To clarify the link between gut microbiota and the onset of disease, the researchers transmitted bacteria from both sick and healthy mice to their germ-free peers. As a result, mice that received "diseased" microbiota developed more beta-amyloid plaques in the brain than those that received "healthy" microflora.
"Our work is unique because we were able to show a direct causal link between gut bacteria and Alzheimer's disease. It is particularly striking that the mice that completely lacked intestinal bacteria developed much less plaque in the brain," Frida Fåk Hållenius from the Centre for Preventive Food Research said in a statement by Lund University.
"We see it as a major breakthrough because we previously were only able to provide symptom-relieving antiretroviral drugs," Frida Fåk Hållenius said.
The groundbreaking research is the result of an international collaboration between Associate Professor Frida Fåk Hållenius and doctoral student Nittaya Marungruang (both from the Centre for Preventive Food Research at Lund University), and a research team at the Swiss Federal Institute of Technology in Lausanne. The partnership also received help from fellow researchers from Germany and Belgium together with an EU grant of 50 million SEK ($5.7mln).

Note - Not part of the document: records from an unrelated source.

One subsystem of Gut microbiome atlas model msp_1276, a genome-scale metabolic model of Succinatimonas hippei (metagenomic species pangenome msp_1276): 4 reactions.
The model file names no subsystems; reactions are grouped by the subsystem or pathway that their identifiers have in BiGG, VMH, KEGG or MetaCyc.

reaction | equation | compartment | EC | gene rule | PMID
D-Gluconate:NAD+ 5-oxidoreductase | NADH + H+ + 5-Dehydrogluconate → NAD + GLCN | cytosol | 1.1.1.69 | - | -
D-Gluconate:NADP+ 5-oxidoreductase | NADPH + H+ + 5-Dehydrogluconate → NADP + GLCN | cytosol | 1.1.1.69 | - | -
L-Idonate:NAD oxidoreductase | NADH + H+ + 5-Dehydrogluconate → NAD + L-Idonate | cytosol | 1.1.1.264 | - | -
L-Idonate:NADP oxidoreductase | NADPH + H+ + 5-Dehydrogluconate → NADP + L-Idonate | cytosol | 1.1.1.128, 1.1.1.264 | - | -

Subsystem: L-idonate degradation
Pathway: Biosynthesis of amino acids - Skermania pinensis
KEGG pathway spin01230
Organism: Skermania pinensis (Prokaryotes > Bacteria > Actinomycetota > Skermania)
Class: Pathway map

## Valine/isoleucine biosynthesis, pyruvate => valine / 2-oxobutanoate => isoleucine (module M00019, complete in this genome)
(1) Pyruvate => (S)-2-Acetolactate. (S)-2-Acetolactate + CO2 <=> 2 Pyruvate (R00226, EC 2.2.1.6). Catalysed by acetolactate synthase I/II/III large subunit: KV203_08210, KV203_12460; acetolactate synthase I/III small subunit: ilvN (KV203_12455).
(2) (S)-2-Acetolactate <=> 3-Hydroxy-3-methyl-2-oxobutanoic acid (R05071, EC 1.1.1.86). Catalysed by ketol-acid reductoisomerase: ilvC (KV203_12450).
(3) 3-Hydroxy-3-methyl-2-oxobutanoic acid => (R)-2,3-Dihydroxy-3-methylbutanoate. (R)-2,3-Dihydroxy-3-methylbutanoate + NADP+ <=> 3-Hydroxy-3-methyl-2-oxobutanoic acid + NADPH + H+ (R04440, EC 1.1.1.86). Catalysed by ketol-acid reductoisomerase: ilvC.
Alternative to steps 2-3: (S)-2-Acetolactate => (R)-2,3-Dihydroxy-3-methylbutanoate. (R)-2,3-Dihydroxy-3-methylbutanoate + NADP+ <=> (S)-2-Acetolactate + NADPH + H+ (R04439, EC 1.1.1.86). Catalysed by ketol-acid reductoisomerase: ilvC.
(4) (R)-2,3-Dihydroxy-3-methylbutanoate => 3-Methyl-2-oxobutanoic acid. (R)-2,3-Dihydroxy-3-methylbutanoate <=> 3-Methyl-2-oxobutanoic acid + H2O (R04441, EC 4.2.1.9). Catalysed by dihydroxy-acid dehydratase: ilvD (KV203_12470).
(5) 3-Methyl-2-oxobutanoic acid <=> L-Valine. L-Valine + 2-Oxoglutarate <=> 3-Methyl-2-oxobutanoic acid + L-Glutamate (R01214, EC 2.6.1.42). Catalysed by branched-chain amino acid aminotransferase: KV203_06725.
(6) New starting compound: 2-Oxobutanoate => (S)-2-Aceto-2-hydroxybutanoate. Pyruvate + 2-Oxobutanoate <=> (S)-2-Aceto-2-hydroxybutanoate + CO2 (R08648, EC 2.2.1.6). Catalysed by acetolactate synthase I/II/III large subunit: KV203_08210, KV203_12460; acetolactate synthase I/III small subunit: ilvN.
(7) (S)-2-Aceto-2-hydroxybutanoate <=> (R)-3-Hydroxy-3-methyl-2-oxopentanoate (R05069, EC 1.1.1.86). Catalysed by ketol-acid reductoisomerase: ilvC.
(8) (R)-3-Hydroxy-3-methyl-2-oxopentanoate => (R)-2,3-Dihydroxy-3-methylpentanoate. (R)-2,3-Dihydroxy-3-methylpentanoate + NADP+ <=> (R)-3-Hydroxy-3-methyl-2-oxopentanoate + NADPH + H+ (R05068, EC 1.1.1.86). Catalysed by ketol-acid reductoisomerase: ilvC.
(9) (R)-2,3-Dihydroxy-3-methylpentanoate => (S)-3-Methyl-2-oxopentanoic acid. (R)-2,3-Dihydroxy-3-methylpentanoate <=> (S)-3-Methyl-2-oxopentanoic acid + H2O (R05070, EC 4.2.1.9). Catalysed by dihydroxy-acid dehydratase: ilvD.
(10) (S)-3-Methyl-2-oxopentanoic acid <=> L-Isoleucine. L-Isoleucine + 2-Oxoglutarate <=> (S)-3-Methyl-2-oxopentanoic acid + L-Glutamate (R02199, EC 2.6.1.42). Catalysed by branched-chain amino acid aminotransferase: KV203_06725.

## Lysine biosynthesis, succinyl-DAP pathway, aspartate => lysine (module M00016, complete in this genome)
(1) L-Aspartate => 4-Phospho-L-aspartate. ATP + L-Aspartate <=> ADP + 4-Phospho-L-aspartate (R00480, EC 2.7.2.4). Catalysed by aspartate kinase: KV203_01650.
(2) 4-Phospho-L-aspartate => L-Aspartate 4-semialdehyde. L-Aspartate 4-semialdehyde + Orthophosphate + NADP+ <=> 4-Phospho-L-aspartate + NADPH + H+ (R02291, EC 1.2.1.11). Catalysed by aspartate-semialdehyde dehydrogenase: KV203_01655.
(3) L-Aspartate 4-semialdehyde => (2S,4S)-4-Hydroxy-2,3,4,5-tetrahydrodipicolinate. L-Aspartate 4-semialdehyde + Pyruvate <=> (2S,4S)-4-Hydroxy-2,3,4,5-tetrahydrodipicolinate + H2O (R10147, EC 4.3.3.7). Catalysed by 4-hydroxy-tetrahydrodipicolinate synthase: dapA (KV203_11600).
(4) (2S,4S)-4-Hydroxy-2,3,4,5-tetrahydrodipicolinate => 2,3,4,5-Tetrahydrodipicolinate. 2,3,4,5-Tetrahydrodipicolinate + NAD+ + H2O <=> (2S,4S)-4-Hydroxy-2,3,4,5-tetrahydrodipicolinate + NADH + H+ (R04198, EC 1.17.1.8). Catalysed by 4-hydroxy-tetrahydrodipicolinate reductase: dapB (KV203_11675), KV203_13535. Alternatively: 2,3,4,5-Tetrahydrodipicolinate + NADP+ + H2O <=> (2S,4S)-4-Hydroxy-2,3,4,5-tetrahydrodipicolinate + NADPH + H+ (R04199, EC 1.17.1.8). Catalysed by 4-hydroxy-tetrahydrodipicolinate reductase: dapB, KV203_13535.
(5) 2,3,4,5-Tetrahydrodipicolinate => N-Succinyl-2-L-amino-6-oxoheptanedioate. Succinyl-CoA + 2,3,4,5-Tetrahydrodipicolinate + H2O <=> CoA + N-Succinyl-2-L-amino-6-oxoheptanedioate (R04365, EC 2.3.1.117). Catalysed by 2,3,4,5-tetrahydropyridine-2,6-dicarboxylate N-succinyltransferase: dapD (KV203_14855).
(6) N-Succinyl-2-L-amino-6-oxoheptanedioate => N-Succinyl-LL-2,6-diaminoheptanedioate. N-Succinyl-LL-2,6-diaminoheptanedioate + 2-Oxoglutarate <=> N-Succinyl-2-L-amino-6-oxoheptanedioate + L-Glutamate (R04475, EC 2.6.1.17). Catalysed by acetylornithine/N-succinyldiaminopimelate aminotransferase: KV203_11150; N-succinyldiaminopimelate aminotransferase: KV203_16385.
(7) N-Succinyl-LL-2,6-diaminoheptanedioate => LL-2,6-Diaminoheptanedioate. N-Succinyl-LL-2,6-diaminoheptanedioate + H2O <=> Succinate + LL-2,6-Diaminoheptanedioate (R02734, EC 3.5.1.18). Catalysed by succinyl-diaminopimelate desuccinylase: dapE (KV203_14820).
(8) LL-2,6-Diaminoheptanedioate <=> meso-2,6-Diaminoheptanedioate (R02735, EC 5.1.1.7). Catalysed by diaminopimelate epimerase: dapF (KV203_07470).
(9) meso-2,6-Diaminoheptanedioate => L-Lysine. meso-2,6-Diaminoheptanedioate <=> L-Lysine + CO2 (R00451, EC 4.1.1.20). Catalysed by diaminopimelate decarboxylase: lysA (KV203_04950).

## Histidine biosynthesis, PRPP => histidine (module M00026, complete in this genome)
(1) 5-Phospho-alpha-D-ribose 1-diphosphate => 1-(5-Phospho-D-ribosyl)-ATP. 1-(5-Phospho-D-ribosyl)-ATP + Diphosphate <=> ATP + 5-Phospho-alpha-D-ribose 1-diphosphate (R01071, EC 2.4.2.17). Catalysed by ATP phosphoribosyltransferase: hisG (KV203_09745).
(2) 1-(5-Phospho-D-ribosyl)-ATP => Phosphoribosyl-AMP. 1-(5-Phospho-D-ribosyl)-ATP + H2O <=> Phosphoribosyl-AMP + Diphosphate (R04035, EC 3.6.1.31). Catalysed by phosphoribosyl-ATP pyrophosphohydrolase: KV203_09750.
(3) Phosphoribosyl-AMP => 5-(5-Phospho-D-ribosylaminoformimino)-1-(5-phosphoribosyl)-imidazole-4-carboxamide. Phosphoribosyl-AMP + H2O <=> 5-(5-Phospho-D-ribosylaminoformimino)-1-(5-phosphoribosyl)-imidazole-4-carboxamide (R04037, EC 3.5.4.19). Catalysed by phosphoribosyl-AMP cyclohydrolase: hisI (KV203_07365).
(4) 5-(5-Phospho-D-ribosylaminoformimino)-1-(5-phosphoribosyl)-imidazole-4-carboxamide <=> N-(5'-Phospho-D-1'-ribulosylformimino)-5-amino-1-(5''-phospho-D-ribosyl)-4-imidazolecarboxamide (R04640, EC 5.3.1.16). Catalysed by phosphoribosyl isomerase A: priA (KV203_07350).
(5) N-(5'-Phospho-D-1'-ribulosylformimino)-5-amino-1-(5''-phospho-D-ribosyl)-4-imidazolecarboxamide => D-erythro-1-(Imidazol-4-yl)glycerol 3-phosphate. N-(5'-Phospho-D-1'-ribulosylformimino)-5-amino-1-(5''-phospho-D-ribosyl)-4-imidazolecarboxamide + L-Glutamine <=> D-erythro-1-(Imidazol-4-yl)glycerol 3-phosphate + 1-(5'-Phosphoribosyl)-5-amino-4-imidazolecarboxamide + L-Glutamate (R04558, EC 4.3.2.10). Catalysed by imidazole glycerol-phosphate synthase subunit HisF: hisF (KV203_07360); imidazole glycerol-phosphate synthase subunit HisH: hisH (KV203_07340).
(6) D-erythro-1-(Imidazol-4-yl)glycerol 3-phosphate => 3-(Imidazol-4-yl)-2-oxopropyl phosphate. D-erythro-1-(Imidazol-4-yl)glycerol 3-phosphate <=> 3-(Imidazol-4-yl)-2-oxopropyl phosphate + H2O (R03457, EC 4.2.1.19). Catalysed by imidazoleglycerol-phosphate dehydratase: hisB (KV203_07335).
(7) 3-(Imidazol-4-yl)-2-oxopropyl phosphate => L-Histidinol phosphate. L-Histidinol phosphate + 2-Oxoglutarate <=> 3-(Imidazol-4-yl)-2-oxopropyl phosphate + L-Glutamate (R03243, EC 2.6.1.9). Catalysed by histidinol-phosphate aminotransferase: hisC (KV203_01155), cobC (KV203_06495), KV203_07330.
(8) L-Histidinol phosphate => L-Histidinol. L-Histidinol phosphate + H2O <=> L-Histidinol + Orthophosphate (R03013, EC 3.1.3.15). Catalysed by histidinol-phosphatase: KV203_12985.
(9) L-Histidinol => L-Histidinal. L-Histidinol + NAD+ <=> L-Histidinal + NADH + H+ (R03012, EC 1.1.1.23). Catalysed by histidinol dehydrogenase: hisD (KV203_07325).
(10) L-Histidinal => L-Histidine. L-Histidinal + H2O + NAD+ <=> L-Histidine + NADH + H+ (R01163, EC 1.1.1.23). Catalysed by histidinol dehydrogenase: hisD.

In the future, the research team intends to further study the role of bacteria in the development of Alzheimer's disease and test new types of preventive and therapeutic strategies based on the modulation of gut microbiota through diet and new types of probiotics.
Alzheimer's disease is a poorly understood chronic neurodegenerative disease that progresses slowly and affects millions of people worldwide. In developed countries, Alzheimer's is one of the most costly diseases, with no existing treatment to stop or reverse its progression.
In Sweden alone, there are 160,000 Alzheimer's sufferers in a nation of 10 million. According to the NGO Alzheimer Sweden, the social cost of Alzheimer's amounted to 63 billion SEK ($7bln) in 2012, making the disease about as costly as cancer, cardiovascular diseases and stroke combined.